How you are probably justifying it to yourself is to explain the many experiences that you’ve had that logically support your thinking. If thinking about anything triggers negative emotions in you, that will be a reflection of your past and current thinking and beliefs about it. It is based on the meanings you have given to those experiences to date. You might say ‘I’ve experienced this problem enough times in my life to know for sure that it will always be this way’. Now that you believe your future is just an extension and repetition of the familiar negative past, you believe your goal is not available to you and so you will not be able to feel positive about having it. It will only create some sense of lack.

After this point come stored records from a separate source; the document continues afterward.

Disease: Neurodegeneration with Ataxia and Late-Onset Optic Atrophy
Species: Mus musculus
Database: Rat Genome Database disease ontology annotations
Identifier: DOID:9007959
Synonyms: NDAXOA
Parent terms: is a neurodegenerative disease; is a optic atrophy; is a Ataxia
Evidence codes: ISO sequence orthology

Genes annotated directly (1):
- Sdha (succinate dehydrogenase complex, subunit A, flavoprotein (Fp)): ISO from OMIM; ISO from ClinVar PMID:10976639
2172536.3 (emmamglass/ProbioticsAndWomensHealth): genome-scale metabolic model of Solilutibacter oculi
File 2172536.3.sbml in the GitHub repository emmamglass/ProbioticsAndWomensHealth.

The model has 1102 reactions, 1193 metabolites and 837 genes. Metabolites by compartment: cytosol 1148, extracellular 45.
The model file names no subsystems; reactions are grouped by the subsystem or pathway that their identifiers have in BiGG, VMH, KEGG or MetaCyc.

Subsystems (reactions, genes):
- Reactions with no subsystem: 95, 123
- Purine metabolism: 70, 81
- Exchange and demand reactions: 46, 0
- Pyrimidine metabolism: 43, 47
- Fatty acid biosynthesis: 41, 24
- Transport: 39, 0
- Cysteine and methionine metabolism: 29, 33
- Porphyrin and chlorophyll metabolism: 29, 35
- Glycine, serine and threonine metabolism: 27, 31
- Glycolysis / Gluconeogenesis: 26, 37
- Ubiquinone and other terpenoid-quinone biosynthesis: 25, 30
- Arginine and proline metabolism: 25, 24
- Fatty acid elongation: 21, 9
- Metabolism of xenobiotics by cytochrome P450: 20, 8
- Valine, leucine and isoleucine degradation: 20, 15
- Alanine, aspartate and glutamate metabolism: 17, 24
- Histidine metabolism: 17, 18
- Pentose phosphate pathway: 16, 16
- Nicotinate and nicotinamide metabolism: 16, 25
- Folate biosynthesis: 15, 15
- Tryptophan metabolism: 14, 14
- One carbon pool by folate: 14, 13
- Phenylalanine, tyrosine and tryptophan biosynthesis: 14, 18
- Citrate cycle (TCA cycle): 13, 20
- Lipopolysaccharide biosynthesis: 13, 18
- Glycerophospholipid metabolism: 13, 13
- Phenylalanine metabolism: 12, 14
- Chlorocyclohexane and chlorobenzene degradation: 12, 13
- Fructose and mannose metabolism: 12, 13
- Pantothenate and CoA biosynthesis: 12, 11
- Fatty Acid Degradation: 12, 17
- Amino sugar and nucleotide sugar metabolism: 12, 13
- Terpenoid backbone biosynthesis: 11, 11
- Glutathione metabolism: 11, 13
- Lysine biosynthesis: 10, 15
- Riboflavin metabolism: 10, 10
- Methane metabolism: 10, 12
- Drug metabolism - other enzymes: 10, 9
- Pyruvate metabolism: 9, 11
- Vitamin B6 metabolism: 9, 7
- Chloroalkane and chloroalkene degradation: 8, 9
- Glyoxylate and dicarboxylate metabolism: 8, 15
- Selenocompound metabolism: 7, 20
- Tyrosine metabolism: 7, 10
- Starch and sucrose metabolism: 7, 7
- Streptomycin biosynthesis: 7, 8
- Geraniol degradation: 7, 4
- Biotin metabolism: 7, 8
- Thiamine metabolism: 7, 10
- Benzoate degradation: 7, 7
- Toluene degradation: 6, 11
- Nitrogen metabolism: 6, 8
- Peptidoglycan biosynthesis: 6, 14
- Limonene and pinene degradation: 5, 5
- beta-Alanine metabolism: 5, 8
- Propanoate metabolism: 5, 4
- Drug metabolism - cytochrome P450: 4, 8
- Butanoate metabolism: 4, 4
- Synthesis and degradation of ketone bodies: 4, 5
- Valine, leucine and isoleucine biosynthesis: 4, 4
- Steroid biosynthesis: 4, 1
- Fluorobenzoate degradation: 3, 9
- Glycerolipid metabolism: 3, 8
- D-Glutamine and D-glutamate metabolism: 3, 4
- Monoterpenoid biosynthesis: 3, 1
- Sulfur metabolism: 3, 6
- fatty acid beta-oxidation II (peroxisome): 3, 4
- Inositol phosphate metabolism: 3, 3
- Ascorbate and aldarate metabolism: 3, 4
- Biosynthesis of unsaturated fatty acids: 3, 6
- Steroid hormone biosynthesis: 3, 2
- Galactose metabolism: 3, 5
- Cyanoamino acid metabolism: 3, 2
- Arachidonic acid metabolism: 3, 2
- alpha-Linolenic acid metabolism: 3, 1
- Xylene degradation: 3, 2
- Pentose and glucuronate interconversions: 2, 3
- Naphthalene degradation: 2, 3
- Aminobenzoate degradation: 2, 4
- molybdenum cofactor biosynthesis: 2, 5
- Styrene degradation: 2, 3
- Carbon fixation in photosynthetic organisms: 2, 3
- Sphingolipid metabolism: 2, 2
- C5-Branched dibasic acid metabolism: 2, 3
- Butirosin and neomycin biosynthesis: 2, 2
- D-Alanine metabolism: 2, 2
- S-methyl-5'-thioadenosine degradation III: 2, 3
- capsaicin biosynthesis: 2, 0
- superpathway of cytosolic glycolysis (plants), pyruvate dehydrogenase and TCA cycle: 1, 4
- enterobacterial common antigen biosynthesis: 1, 2
- sulfide oxidation III (persulfide dioxygenase): 1, 1
- cyanate degradation: 1, 3
- Phosphonate and phosphinate metabolism: 1, 1
- Lysine degradation: 1, 1
- Retinol metabolism: 1, 3
- pyruvate fermentation to acetate and lactate I: 1, 7
- unsaturated, even numbered fatty acid beta-oxidation: 1, 1
- Caprolactam degradation: 1, 2
- Biosynthesis of ansamycins: 1, 2
- Kdo transfer to lipid IVA III (Chlamydia): 1, 2
- Biosynthesis of vancomycin group antibiotics: 1, 1
- Carbon fixation pathways in prokaryotes: 1, 1
- superpathway of seleno-compound metabolism: 1, 4
- beta-alanine biosynthesis II: 1, 1
- N-Glycan biosynthesis: 1, 4
- Penicillin and cephalosporin biosynthesis: 1, 1
- Tropane, piperidine and pyridine alkaloid biosynthesis: 1, 1
- Ether lipid metabolism: 1, 1
- Phenylpropanoid biosynthesis: 1, 1
- Lipoic acid metabolism: 1, 1
- Glucosinolate biosynthesis: 1, 1
- superpathway of (Kdo)2-lipid A biosynthesis: 1, 2
- Ethylbenzene degradation: 1, 1
- glycerol degradation V: 1, 1
- rebeccamycin biosynthesis: 1, 1
- Tetracycline biosynthesis: 1, 1
- Taurine and hypotaurine metabolism: 1, 1
- Biosynthesis of type II polyketide backbone: 1, 1
- Steroid degradation: 1, 1
- L-leucine degradation I: 1, 0
- glycolate degradation II: 1, 0
- L-lysine biosynthesis I: 1, 0
- iron reduction and absorption: 1, 0
- nitrite-dependent anaerobic methane oxidation: 1, 0
- 1,3-propanediol biosynthesis (engineered): 1, 0
- nitrate reduction II (assimilatory): 1, 0

Biomass reaction Biomass Reaction: 0.4 Protein biosynthesis + 0.15 RNA transcription + 0.05 DNA replication + 0.05 Lipid + 0.2 Cofactor Pool + 20 H2O + 20 ATP => Biomass + 20 ADP + 20 Phosphate
A KEGG organism pathway
Organism: Ligilactobacillus agilis (Prokaryotes > Bacteria > Bacilli > Ligilactobacillus)

## Genes
- BEN83_06190: choloylglycine hydrolase [K01442; EC 3.5.1.24]

The pathway described above: Secondary bile acid biosynthesis - Ligilactobacillus agilis
KEGG pathway lagl00121
Class: Metabolism > Lipid metabolism

The secondary bile acids are derived from the primary bile acids by the enzymatic action of intestinal bacteria through the process of deconjugation and dehydroxylation. The secondary bile acids in humans include deoxycholic acid and lithocholic acid, formed from the 7alpha-dehydroxylation of cholic acid and chenodeoxycholic acid, respectively.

Talking yourself out of it requires critical thinking, or thinking outside the box. It’s your job to convince yourself that your goal is achievable if you really want it. You might reason that the circumstances today are not the same as the past. I am not a powerless child, I am a competent independent adult. The opportunities today are much better than back then. My life, economic, social circumstances are different now. I have more control over my life. There is evidence of many people who had an impoverished or abusive start to life who changed their destiny, and did not stay on the same trajectory. The aim of this critical thinking is to let go of any limiting beliefs that say ‘the goal is not available to me’. Replace them all with a belief that opens the door to the potential that you can have it and you can do it. Talk yourself into being open to experiences that are unfamiliar and unknown, that have no guarantees but have the potential to lead to your goal. When you have come to a consciously reasoned belief that your goal is actually realistic, you can give yourself permission to enjoy imagining your future self enjoying it. This will unlock tips 1-3 if they didn’t help before.
Whether you think you can or you think you can’t, you are right. Think you can and you’re on your way.